WHAT NEEDS TO BE DONE
Both the line with "- Morrison LA." and the line with "- Zheng C. Evasion" in the records below must appear in the output, along with every line between them, exactly and with nothing added.

+++ EXERCISE INPUTS

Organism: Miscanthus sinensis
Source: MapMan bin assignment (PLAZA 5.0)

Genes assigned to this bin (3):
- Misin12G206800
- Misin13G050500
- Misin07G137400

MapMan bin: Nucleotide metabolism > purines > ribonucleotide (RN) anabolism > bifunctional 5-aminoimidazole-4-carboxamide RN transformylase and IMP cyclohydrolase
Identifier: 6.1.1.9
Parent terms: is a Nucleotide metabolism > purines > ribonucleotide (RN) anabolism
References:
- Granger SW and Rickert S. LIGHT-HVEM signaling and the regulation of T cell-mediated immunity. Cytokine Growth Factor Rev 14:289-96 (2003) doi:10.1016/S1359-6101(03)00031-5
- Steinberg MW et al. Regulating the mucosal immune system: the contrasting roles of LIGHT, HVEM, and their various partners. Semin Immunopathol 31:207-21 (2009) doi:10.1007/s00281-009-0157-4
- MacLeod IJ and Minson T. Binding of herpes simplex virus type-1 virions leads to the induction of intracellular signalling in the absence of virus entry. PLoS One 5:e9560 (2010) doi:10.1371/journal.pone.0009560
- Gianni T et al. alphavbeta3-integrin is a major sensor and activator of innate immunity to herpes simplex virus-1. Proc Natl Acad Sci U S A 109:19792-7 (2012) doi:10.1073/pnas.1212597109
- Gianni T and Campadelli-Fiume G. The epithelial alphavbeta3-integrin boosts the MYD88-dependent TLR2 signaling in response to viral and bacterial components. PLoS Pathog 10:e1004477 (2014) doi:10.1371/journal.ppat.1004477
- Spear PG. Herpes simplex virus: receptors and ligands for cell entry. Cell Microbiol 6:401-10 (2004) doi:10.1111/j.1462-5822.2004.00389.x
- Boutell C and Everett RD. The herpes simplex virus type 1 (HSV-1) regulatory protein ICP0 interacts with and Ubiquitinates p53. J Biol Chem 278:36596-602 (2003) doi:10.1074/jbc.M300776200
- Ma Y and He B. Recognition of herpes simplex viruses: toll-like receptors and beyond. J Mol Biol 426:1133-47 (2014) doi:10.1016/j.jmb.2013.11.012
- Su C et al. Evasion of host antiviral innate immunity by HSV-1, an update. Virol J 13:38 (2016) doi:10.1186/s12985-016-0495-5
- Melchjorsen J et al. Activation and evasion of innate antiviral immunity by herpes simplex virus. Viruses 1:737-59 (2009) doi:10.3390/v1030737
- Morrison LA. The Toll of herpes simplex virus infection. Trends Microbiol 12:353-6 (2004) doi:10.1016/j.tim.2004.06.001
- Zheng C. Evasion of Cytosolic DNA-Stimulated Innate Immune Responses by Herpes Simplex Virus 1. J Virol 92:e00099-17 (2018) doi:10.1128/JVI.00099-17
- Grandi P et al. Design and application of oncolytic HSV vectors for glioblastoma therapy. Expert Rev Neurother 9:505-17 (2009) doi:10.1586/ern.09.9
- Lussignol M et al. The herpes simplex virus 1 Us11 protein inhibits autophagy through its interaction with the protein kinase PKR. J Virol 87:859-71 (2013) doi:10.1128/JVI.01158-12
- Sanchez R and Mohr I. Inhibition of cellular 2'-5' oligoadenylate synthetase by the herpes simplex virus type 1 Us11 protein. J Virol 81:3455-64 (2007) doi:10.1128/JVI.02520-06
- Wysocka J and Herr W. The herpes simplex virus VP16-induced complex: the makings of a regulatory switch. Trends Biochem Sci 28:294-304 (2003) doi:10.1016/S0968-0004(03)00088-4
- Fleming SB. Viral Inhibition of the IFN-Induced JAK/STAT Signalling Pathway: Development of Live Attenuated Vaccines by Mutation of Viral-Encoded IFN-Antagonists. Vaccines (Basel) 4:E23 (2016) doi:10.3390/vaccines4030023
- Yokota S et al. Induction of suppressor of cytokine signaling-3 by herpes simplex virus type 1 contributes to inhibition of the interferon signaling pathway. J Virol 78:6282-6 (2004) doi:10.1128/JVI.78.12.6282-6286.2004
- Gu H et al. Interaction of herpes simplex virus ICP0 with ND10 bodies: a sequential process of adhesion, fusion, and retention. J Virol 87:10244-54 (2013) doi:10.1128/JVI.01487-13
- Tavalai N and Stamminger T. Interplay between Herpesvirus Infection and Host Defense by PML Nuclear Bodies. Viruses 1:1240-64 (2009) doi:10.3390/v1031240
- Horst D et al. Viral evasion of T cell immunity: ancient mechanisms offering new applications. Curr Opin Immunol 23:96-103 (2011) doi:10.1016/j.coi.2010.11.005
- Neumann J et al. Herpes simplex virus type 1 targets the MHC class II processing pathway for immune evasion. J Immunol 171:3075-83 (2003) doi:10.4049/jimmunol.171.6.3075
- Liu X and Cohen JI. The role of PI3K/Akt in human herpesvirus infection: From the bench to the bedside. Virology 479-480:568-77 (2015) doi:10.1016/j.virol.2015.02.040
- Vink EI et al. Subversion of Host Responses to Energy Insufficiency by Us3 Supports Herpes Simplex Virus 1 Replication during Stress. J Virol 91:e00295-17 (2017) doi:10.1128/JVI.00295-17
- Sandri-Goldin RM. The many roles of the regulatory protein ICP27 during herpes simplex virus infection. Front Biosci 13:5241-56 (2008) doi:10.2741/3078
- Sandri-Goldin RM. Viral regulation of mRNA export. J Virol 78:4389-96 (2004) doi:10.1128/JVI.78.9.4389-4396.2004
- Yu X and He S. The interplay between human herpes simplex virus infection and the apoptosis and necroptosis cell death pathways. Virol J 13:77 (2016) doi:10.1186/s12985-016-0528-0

++++++

RESULT FOR THIS EXERCISE
- Morrison LA. The Toll of herpes simplex virus infection. Trends Microbiol 12:353-6 (2004) doi:10.1016/j.tim.2004.06.001
- Zheng C. Evasion of Cytosolic DNA-Stimulated Innate Immune Responses by Herpes Simplex Virus 1. J Virol 92:e00099-17 (2018) doi:10.1128/JVI.00099-17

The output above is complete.